• Prompt: Output the listing below verbatim, from its first line to its last.

━━ Information given ━━

Gene list: LJP008 A549 24H-AZ20-1.11
Species: Homo sapiens
Database: Enrichr library LINCS L1000 Chem Pert
Set type: genes differentially expressed after treatment with a drug or compound
Resource: https://clue.io/

Up-regulated or higher (9):
- CDKN1A (cyclin dependent kinase inhibitor 1A)
- FIS1 (fission, mitochondrial 1)
- H2BC12 (H2B clustered histone 12)
- H2BC12L (H2B clustered histone 12 like)
- ID4 (inhibitor of DNA binding 4)
- MKNK1 (MAPK interacting serine/threonine kinase 1)
- NELL2 (neural EGFL like 2)
- SPOCK2 (SPARC (osteonectin), cwcv and kazal like domains proteoglycan 2)
- TFPI2 (tissue factor pathway inhibitor 2)

Down-regulated or lower (16):
- ANXA10 (annexin A10)
- ENPP2 (ectonucleotide pyrophosphatase/phosphodiesterase 2)
- FKBP14 (FKBP prolyl isomerase 14)
- GREM1 (gremlin 1, DAN family BMP antagonist)
- IGF2BP3 (insulin like growth factor 2 mRNA binding protein 3)
- IL6ST (interleukin 6 cytokine family signal transducer)
- MT1M (metallothionein 1M)
- PDGFRA (platelet derived growth factor receptor alpha)
- PRSS3 (serine protease 3)
- PSAT1 (phosphoserine aminotransferase 1)
- RNF128 (ring finger protein 128)
- TIMP3 (TIMP metallopeptidase inhibitor 3)
- TSPAN13 (tetraspanin 13)
- VCAN (versican)
- VDAC1 (voltage dependent anion channel 1)
- VEGFA (vascular endothelial growth factor A)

━━━

• Exercise result:
Gene list: LJP008 A549 24H-AZ20-1.11
Species: Homo sapiens
Database: Enrichr library LINCS L1000 Chem Pert
Set type: genes differentially expressed after treatment with a drug or compound
Resource: https://clue.io/

Up-regulated or higher (9):
- CDKN1A (cyclin dependent kinase inhibitor 1A)
- FIS1 (fission, mitochondrial 1)
- H2BC12 (H2B clustered histone 12)
- H2BC12L (H2B clustered histone 12 like)
- ID4 (inhibitor of DNA binding 4)
- MKNK1 (MAPK interacting serine/threonine kinase 1)
- NELL2 (neural EGFL like 2)
- SPOCK2 (SPARC (osteonectin), cwcv and kazal like domains proteoglycan 2)
- TFPI2 (tissue factor pathway inhibitor 2)

Down-regulated or lower (16):
- ANXA10 (annexin A10)
- ENPP2 (ectonucleotide pyrophosphatase/phosphodiesterase 2)
- FKBP14 (FKBP prolyl isomerase 14)
- GREM1 (gremlin 1, DAN family BMP antagonist)
- IGF2BP3 (insulin like growth factor 2 mRNA binding protein 3)
- IL6ST (interleukin 6 cytokine family signal transducer)
- MT1M (metallothionein 1M)
- PDGFRA (platelet derived growth factor receptor alpha)
- PRSS3 (serine protease 3)
- PSAT1 (phosphoserine aminotransferase 1)
- RNF128 (ring finger protein 128)
- TIMP3 (TIMP metallopeptidase inhibitor 3)
- TSPAN13 (tetraspanin 13)
- VCAN (versican)
- VDAC1 (voltage dependent anion channel 1)
- VEGFA (vascular endothelial growth factor A)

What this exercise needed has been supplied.